Volker Bruns: Exactly. That’s why I can understand, say, teachers who worry that when students maybe don’t feel like doing their homework, they might think that ChatGPT results are plausible. At the same time, the students may lack the expertise to challenge the results at the right points. 

This kind of critical reflection is also needed in research. Almost all research projects today are interdisciplinary, especially our work here in medical engineering. Ultimately, we’re computer scientists who work a lot with physicians. For example, we recently wrote a proposal for something related to brain tumors. This isn’t my area of expertise and I didn’t want to take up too much of the physicians’ time, so before I met with them again, I did some research on the subject. For this I turned again to ChatGPT. But writing parts of the proposal directly on this basis would certainly have been out of the question. How are you supposed to tell if the answers are correct, or if something important has been left out? I prefer to rely on the expertise of our clinical partners.

In the end, however, you also have to realize that, especially in research, we have many contemplative thinkers who go through life with a healthy skepticism and who thus run little risk of trusting an AI like this too much. With this in mind, I could see ChatGPT really becoming a helpful tool in academia, because users tend to be well-educated and are naturally the kind of people who question things. 

What role do you see ChatGPT playing in the near future?

Volker Bruns: I would still be rather hesitant myself and advise against relying on it too heavily. It simply isn’t clear what will happen to it now – will it stay available in this form for the time being? I imagine Microsoft and OpenAI will eventually end the testing phase. Also, a subscription model for 20 euros per month has just been launched. The free version is still available, but who knows for how long? 

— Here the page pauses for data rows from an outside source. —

Enzyme: dihydroneopterin triphosphate diphosphatase
EC 3.6.1.67
Class: Hydrolases > Acting on acid anhydrides > In phosphorus-containing anhydrides
Systematic name: 7,8-dihydroneopterin 3'-triphosphate diphosphohydrolase
Also called: folQ (gene name); nudB (gene name); NUDT1 (gene name); dihydroneopterin triphosphate pyrophosphohydrolase

Reaction
  7,8-dihydroneopterin 3'-triphosphate + H2O = 7,8-dihydroneopterin 3'-phosphate + diphosphate

Reactions in KEGG
  7,8-Dihydroneopterin 3'-triphosphate + H2O <=> Dihydroneopterin phosphate + Diphosphate (R04638)

Substrates
  7,8-dihydroneopterin 3'-triphosphate; H2O

Products
  7,8-dihydroneopterin 3'-phosphate; diphosphate

Pathways
  Folate biosynthesis (map00790)
  Metabolic pathways (map01100)

Comment
  The enzyme participates in a folate biosynthesis pathway, which is found in bacteria, fungi, and plants. Requires Mg2+.

Orthologs
  dihydroneopterin triphosphate diphosphatase (nudB, ntpA, K08310): E. coli nudB
  dihydroneopterin triphosphate pyrophosphohydrolase (folQ, K19965)

History
  EC 3.6.1.67 created 2014

References
  Suzuki Y and Brown GM. The biosynthesis of folic acid. XII. Purification and properties of dihydroneopterin triphosphate pyrophosphohydrolase. J Biol Chem 249:2405-10 (1974) PMID:4362677
  O'Handley SF et al. Escherichia coli orf17 codes for a nucleoside triphosphate pyrophosphohydrolase member of the MutT family of proteins. Cloning, purification, and characterization of the enzyme. J Biol Chem 271:24649-54 (1996) PMID:8798731
  Klaus SM et al. A nudix enzyme removes pyrophosphate from dihydroneopterin triphosphate in the folate synthesis pathway of bacteria and plants. J Biol Chem 280:5274-80 (2005) PMID:15611104
  Gabelli SB et al. Structure and function of the E. coli dihydroneopterin triphosphate pyrophosphatase: a Nudix enzyme involved in folate biosynthesis. Structure 15:1014-22 (2007) PMID:17698004
It takes two to tango – molecular links between plant immunity and brassinosteroid signalling
It takes two to tango – molecular links between plant immunity and brassinosteroid signalling. Fausto Andres Ortiz-Morea, et al. J Cell Sci. 2020 Nov 15;133(22):jcs246728. PMC7710013, F3

Intracellular crosstalk between brassinosteroid signalling and plant immunity. BAK1, BIK1, BSK1 and BSU1 are signalling components of both the BR–BRI1 and flg22–FLS2 ligand–receptor pairs. BR binding to BRI1 and BAK1 results in release of BIK1 from BRI1 and activation of the BRI1–BAK1 complex. BSK1 and CDG1 are activated through phosphorylation by the receptor complex. BSK1 or CDG1 activates BSU1, which, in turn, inactivates BIN2 by dephosphorylation and proteasomal degradation mediated by the F-box protein KIB1, allowing the dephosphorylated BZR1 and BES1 to enter the nucleus and induce BR-dependent gene expression, which modulates growth and development. After flg22 recognition, FLS2 and BAK1 bind and activate BIK1 and BSK1 through phosphorylation. Phosphorylated BIK1 dissociates from the FLS2–BAK1 complex and activates the respiratory burst oxidase protein D (RBOH), leading to a burst in ROS production, whereas BSK1 triggers downstream MAPK components. Notably, the MAPK pathway, which is mediated by MAPKKK3 or MAPKKK5 (MAPKKK3/5) during plant immunity, antagonizes the stomata developmental pathway that is mediated by YDA by competing for the downstream MAPK kinases (MKKs) upon BR perception. BZR1 and BES1 might play distinct roles in plant immunity. BR-activated BZR1 negatively affects immunity-related gene expression, directly, through HBI1 or in association with the WRKY transcription factor WRKY40. BZR1 also functions as a positive regulator of JA-activated defence genes that are associated with defence responses against insects and necrotrophic pathogens. In contrast, BES1, a direct substrate of MPK6, plays a positive role in microbe-associated molecular patterns (MAMP)-induced gene expression and antagonizes jasmonic acid (JA)-mediated plant defence responses. MAMP-triggered defence reduces the expression of the HBI1 gene and the BR biosynthetic genes. P circled in orange and green indicates phosphorylation events triggered by BR and flg22, respectively, and circled Ub denotes ubiquitylation. For convenience, not all known signalling components are shown. This figure was created with BioRender.

Text mining of the figure suggests these Homo sapiens genes: BAK1, BIN2
nilotinib
Type: chemical
Organism: Homo sapiens
Identifier: CHEBI:52172

Targets:
nilotinib (chemical) down-regulates the activity of ABL1 by chemical inhibition. PMID 22037378
nilotinib (chemical) down-regulates the activity of BCR-ABL (fusion protein) by chemical inhibition. PMID 19108785, PMID 23409026
nilotinib (chemical) down-regulates BCR-ABL (fusion protein) by chemical inhibition. Other
nilotinib (chemical) down-regulates the activity of KIT by chemical inhibition. PMID 22037378
nilotinib (chemical) down-regulates the activity of PDGFRA by chemical inhibition. PMID 22037378
nilotinib (chemical) down-regulates the activity of PDGFRB by chemical inhibition. PMID 22037378
N-(4-(4-(2,3-dichlorophenyl)piperazin-1-yl)butyl)-4-(pyridin-2-yl)benzamide
organism not stated, Comparative Toxicogenomics Database, MeSH C545833

Interactions in context:
- N-(4-(4-(2,3-dichlorophenyl)piperazin-1-yl)butyl)-4-(pyridin-2-yl)benzamide binds to and results in increased activity of DRD3 protein (PMID 20456290)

Article by Lucas Westermann, Editor Fraunhofer IIS Magazine

Infobox OpenGPT-X for Europe

OpenGPT-X

To enable European companies to exploit the potential for innovation while remaining digitally independent, "OpenGPT-X" is creating a large-scale AI language model for Europe. Under the leadership of the Fraunhofer Institutes for Intelligent Analysis and Information Systems IAIS and for Integrated Circuits IIS, a consortium of ten partners from business, science and the media industry is developing the new speech AI. OpenGPT-X is creating intelligent speech applications that will be available to companies across Europe.